= About this task =
Which lines of the records contain the word "Phenylpyruvate"? Copy each one.

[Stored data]
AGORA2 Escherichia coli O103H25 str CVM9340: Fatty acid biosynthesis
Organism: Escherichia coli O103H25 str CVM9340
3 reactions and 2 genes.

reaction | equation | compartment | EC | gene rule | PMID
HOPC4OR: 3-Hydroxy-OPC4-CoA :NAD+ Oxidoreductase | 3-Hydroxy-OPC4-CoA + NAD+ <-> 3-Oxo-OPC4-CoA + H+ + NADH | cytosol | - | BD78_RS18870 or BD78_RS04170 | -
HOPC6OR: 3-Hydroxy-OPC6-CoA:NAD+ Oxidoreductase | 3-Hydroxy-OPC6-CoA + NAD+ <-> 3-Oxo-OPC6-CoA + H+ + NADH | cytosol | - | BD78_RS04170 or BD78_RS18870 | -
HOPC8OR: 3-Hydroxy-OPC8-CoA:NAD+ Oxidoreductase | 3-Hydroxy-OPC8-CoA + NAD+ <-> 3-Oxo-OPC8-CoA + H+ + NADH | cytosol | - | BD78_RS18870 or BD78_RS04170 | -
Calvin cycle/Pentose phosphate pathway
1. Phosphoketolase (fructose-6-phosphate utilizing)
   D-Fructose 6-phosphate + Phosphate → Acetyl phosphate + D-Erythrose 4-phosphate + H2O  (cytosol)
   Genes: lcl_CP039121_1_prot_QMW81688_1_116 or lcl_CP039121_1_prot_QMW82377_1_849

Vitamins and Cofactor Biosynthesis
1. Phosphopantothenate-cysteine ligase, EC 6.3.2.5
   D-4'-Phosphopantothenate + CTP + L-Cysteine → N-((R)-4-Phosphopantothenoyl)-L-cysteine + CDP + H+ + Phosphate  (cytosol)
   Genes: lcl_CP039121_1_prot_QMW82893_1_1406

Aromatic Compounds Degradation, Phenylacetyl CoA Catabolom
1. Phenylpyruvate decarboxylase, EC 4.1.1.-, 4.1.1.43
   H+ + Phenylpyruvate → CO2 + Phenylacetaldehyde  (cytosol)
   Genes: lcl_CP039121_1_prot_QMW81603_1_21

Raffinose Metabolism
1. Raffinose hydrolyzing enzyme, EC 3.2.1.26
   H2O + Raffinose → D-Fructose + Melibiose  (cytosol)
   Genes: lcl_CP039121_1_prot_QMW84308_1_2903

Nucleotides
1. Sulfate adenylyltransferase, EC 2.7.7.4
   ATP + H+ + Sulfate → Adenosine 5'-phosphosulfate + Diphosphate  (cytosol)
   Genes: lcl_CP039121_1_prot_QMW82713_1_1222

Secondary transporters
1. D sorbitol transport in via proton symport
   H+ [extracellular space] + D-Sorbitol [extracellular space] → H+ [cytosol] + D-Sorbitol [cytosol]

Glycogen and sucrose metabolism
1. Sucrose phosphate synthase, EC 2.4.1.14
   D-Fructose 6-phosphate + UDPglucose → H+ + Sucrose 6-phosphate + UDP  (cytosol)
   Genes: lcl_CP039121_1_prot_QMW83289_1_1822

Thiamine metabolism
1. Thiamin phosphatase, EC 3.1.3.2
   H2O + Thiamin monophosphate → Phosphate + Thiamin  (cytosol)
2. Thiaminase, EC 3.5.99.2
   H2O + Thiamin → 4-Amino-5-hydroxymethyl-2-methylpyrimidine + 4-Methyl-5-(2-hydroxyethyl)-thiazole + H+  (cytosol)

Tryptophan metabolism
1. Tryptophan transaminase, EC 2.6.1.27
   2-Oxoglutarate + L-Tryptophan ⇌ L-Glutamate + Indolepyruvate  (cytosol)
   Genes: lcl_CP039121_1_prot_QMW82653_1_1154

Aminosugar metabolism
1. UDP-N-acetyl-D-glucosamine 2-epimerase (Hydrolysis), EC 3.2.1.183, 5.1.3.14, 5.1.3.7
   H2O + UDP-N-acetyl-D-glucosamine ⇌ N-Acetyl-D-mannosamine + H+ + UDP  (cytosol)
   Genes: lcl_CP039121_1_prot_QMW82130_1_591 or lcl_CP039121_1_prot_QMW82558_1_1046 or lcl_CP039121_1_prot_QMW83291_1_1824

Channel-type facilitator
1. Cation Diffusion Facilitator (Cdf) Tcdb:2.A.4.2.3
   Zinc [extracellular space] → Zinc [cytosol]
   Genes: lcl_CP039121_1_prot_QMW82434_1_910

= Solution =
1. Phenylpyruvate decarboxylase, EC 4.1.1.-, 4.1.1.43
   H+ + Phenylpyruvate → CO2 + Phenylacetaldehyde  (cytosol)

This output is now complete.